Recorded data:
·····

One subsystem of 1313.39228 (emmamglass/PATHGENN), a genome-scale metabolic model of an organism or community that the file does not name: 5 reactions and 8 genes.
The model file names no subsystems; reactions are grouped by the subsystem or pathway that their identifiers have in BiGG, VMH, KEGG or MetaCyc.

1. Acylamide aminohydrolase, EC 3.5.1.4
   Benzamide + H2O => Benzoate + NH3  (cytosol)
   Genes: vei:Veis_0353 or fbt:D770_25305 or lagg:B0E33_10030

2. (S)-2-Hydroxy-2-Phenylacetate:Acceptor 2-Oxidoreductase, EC 1.1.99.31
   (S)-Mandelate + FMN <=> Benzoylformate + FMNH2  (cytosol)
   Genes: bhm:D558_0941

3. Nitrobenzene 1,2-Dioxygenase, EC 1.14.-.-
   Nitrobenzol + O2 + 2 H+ <=> Nitrite + Catechol  (cytosol)
   Genes: pbm:CL52_14600

4. Benzoyl phosphate phosphohydrolase, EC 3.6.1.7
   Benzoyl phosphate + H2O => Phosphate + H+ + Benzoate  (cytosol)
   Genes: spr:spr1789

5. 4-Nitrophenylphosphatase, EC 3.1.3.1, 3.1.3.2, 3.1.3.41
   4-Nitrophenyl phosphate + H2O <=> PNP + Phosphate  (cytosol)
   Genes: spd:SPD_1238 or hli:HLI_17305

Subsystem: Aminobenzoate degradation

·····

Work order =
Every line from the one with "Benzoyl phosphate +" through the last line of the records above should be returned exactly, please, and no others.

Exercise answer =
   Benzoyl phosphate + H2O => Phosphate + H+ + Benzoate  (cytosol)
   Genes: spr:spr1789

5. 4-Nitrophenylphosphatase, EC 3.1.3.1, 3.1.3.2, 3.1.3.41
   4-Nitrophenyl phosphate + H2O <=> PNP + Phosphate  (cytosol)
   Genes: spd:SPD_1238 or hli:HLI_17305

Subsystem: Aminobenzoate degradation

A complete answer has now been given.